Editor’s note: This story by freelancer Nicole Antal was first published on DailyUV.com.

About 100 people demonstrated Friday against the NewVista project. Local residents are up in arms about a Mormon engineer’s plan to transform four towns in the Upper Valley into a hub for a proposed sustainable community with 20,000 new residents.

David Hall, a wealthy Utah engineer, has purchased about 1,500 acres in the towns of Tunbridge, Sharon, South Royalton and Strafford, and he says he wants to buy 3,500 more acres for NewVistas. Formal plans for the project have not yet been submitted to local municipalities or Act 250 for approval.

NewVistas is based on a plan devised by Joseph Smith, the founder of the Church of the Latter Day Saints. Hall’s community would have a highly organized social structure with a hierarchy similar to that of the Mormon Church. NewVistas members would be required to turn over their assets to the community.

Local residents in the Upper Valley are concerned about the impact of Hall’s land purchases on property values and the rural character of the area.

Protesters gathered to protest on the bridge in South Royalton.

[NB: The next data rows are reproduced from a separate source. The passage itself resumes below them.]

r_KLMA_80021_subunit_degradation | 1020 ATP + 1020 H2O + KLMA 80021 subunit → 1020 H+ + 1020 ADP + 1020 phosphate + 72 L-glycine + 69 L-serine + 41 L-glutamate + 27 L-glutamine + 36 L-aspartate + 55 L-alanine + 30 L-asparagine + 51 L-arginine + 49 L-threonine + 6 L-cysteine + 2 L-tryptophan + 20 L-methionine + 74 L-leucine + 60 L-valine + 53 L-isoleucine + 46 L-lysine + 20 L-proline + 17 L-histidine + 39 L-phenylalanine + 19 L-tyrosine | cytoplasm | - | - | -
KLMA_80021_cycle_accumulation | KLMA_80021_misf → KLMA_80021_misf2 | endoplasmic reticulum | - | - | -
KLMA_80021 Mature | KLMA_80021[Golgi] → KLMA 80021 mature[Golgi] | Golgi | - | - | -
KLMA_80028 folding into m | KLMA 80028 peptide → KLMA 80028 folding | mitochondrion | - | - | -
KLMA_80028 Misfolding | KLMA 80028 folding → KLMA 80028 misfolding | mitochondrion | - | - | -
KLMA_80028 Misfolding | KLMA 80028 misfolding → KLMA 80028 subunit | mitochondrion | - | - | -
KLMA 80037 OG M1 M9 ERAD2B | KLMA_80037_OG_M1_M9_misf → KLMA_80037_OG_M1_M9_misf_G1 | endoplasmic reticulum | - | - | -
KLMA 80037 OG M1 M9 GPImisfoldII | KLMA_80037_OG_M1_M9_misf_G3 → KLMA_80037_OG_M1_M9_misf_G4 | endoplasmic reticulum | - | - | -
KLMA 80037 OG M1 M9 sec Cue1p Ubc6p Ubc7p Hrd1p Hrd3p Der1p complex | KLMA_80037_OG_M1_M9_misf_G4 → KLMA_80037_OG_M1_M9_misf_G5 | endoplasmic reticulum | - | - | -
KLMA 80037 OG M1 M9 ERADM2 sec Cue1p Ubc6p Ubc7p Doa10p complex | KLMA_80037_OG_M1_M9_misf_G4 → KLMA_80037_OG_M1_M9_misf_G5 | endoplasmic reticulum | - | - | -
KLMA_80037_degradation_misfolding_c | KLMA 80037 misfolding → KLMA 80037 subunit | cytoplasm | - | - | -
r_KLMA_80037_subunit_degradation | 718 ATP + 718 H2O + KLMA 80037 subunit → 718 H+ + 718 ADP + 718 phosphate + 30 L-glycine + 44 L-serine + 14 L-glutamate + 16 L-glutamine + 17 L-aspartate + 32 L-alanine + 26 L-asparagine + 17 L-arginine + 18 L-threonine + 11 L-cysteine + 16 L-tryptophan + 12 L-methionine + 71 L-leucine + 31 L-valine + 48 L-isoleucine + 23 L-lysine + 30 L-proline + 13 L-histidine + 50 L-phenylalanine + 35 L-tyrosine | cytoplasm | - | - | -
KLMA 80037 OG M1 M9 cycle accumulation | KLMA_80037_OG_M1_M9_misf → KLMA_80037_OG_M1_M9_misf2 | endoplasmic reticulum | - | - | -
KLMA 80037 OG M1 M8 GLNG Golgi N linked glycosylation I sec Och1p complex | 5 GDP-alpha-D-mannose[Golgi] + KLMA 80037 OG M1 M8[Golgi] → 5 GDP[Golgi] + KLMA 80037 OG M1 M8 GNG G1[Golgi] | Golgi | - | - | -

Community members held signs, and distributed pamphlets to passing cars.

One of the demonstrators, Michael Sacca, a Tunbridge videographer, has been a vocal opponent of the project. “I think the show of support will grow as time goes on,” Sacca said. “I really want to prove to Mr. Hall that we are going to hold him to his words, that if Vermont doesn’t want this, he will not build [the NewVista project].”

Peter Anderson lives in Sharon where Hall has purchased acreage near the birthplace of Joseph Smith. Anderson says Hall has so much money that he “can buy up properties in our community with no regard for people here.”

Clare Holland, a Sharon resident, said Hall’s proposal “makes little sense.”

“When you talk about someone that says ‘we are going to have a community, and when you join this community you will leave your financial assets and your intellectual assets with the community’ that sounds a little cultish to me, and I am concerned about that as well,” Holland said.

On Thursday, June 16, a rally was also organized in Provo, Utah, where Hall has proposed a similar NewVistas project. More than 170 people from Pleasant View protested Hall’s plan to buy up the neighborhood. Paul R. Evans, neighborhood chairman of Pleasant View in Provo, and organizer of the protest, saw the gathering as “a success for educating more people about the situation. A success in buoying the hopes and dreams of the neighborhood. A success in demonstrating the total lack of support for the solitary dream of David Hall and his NewVista.”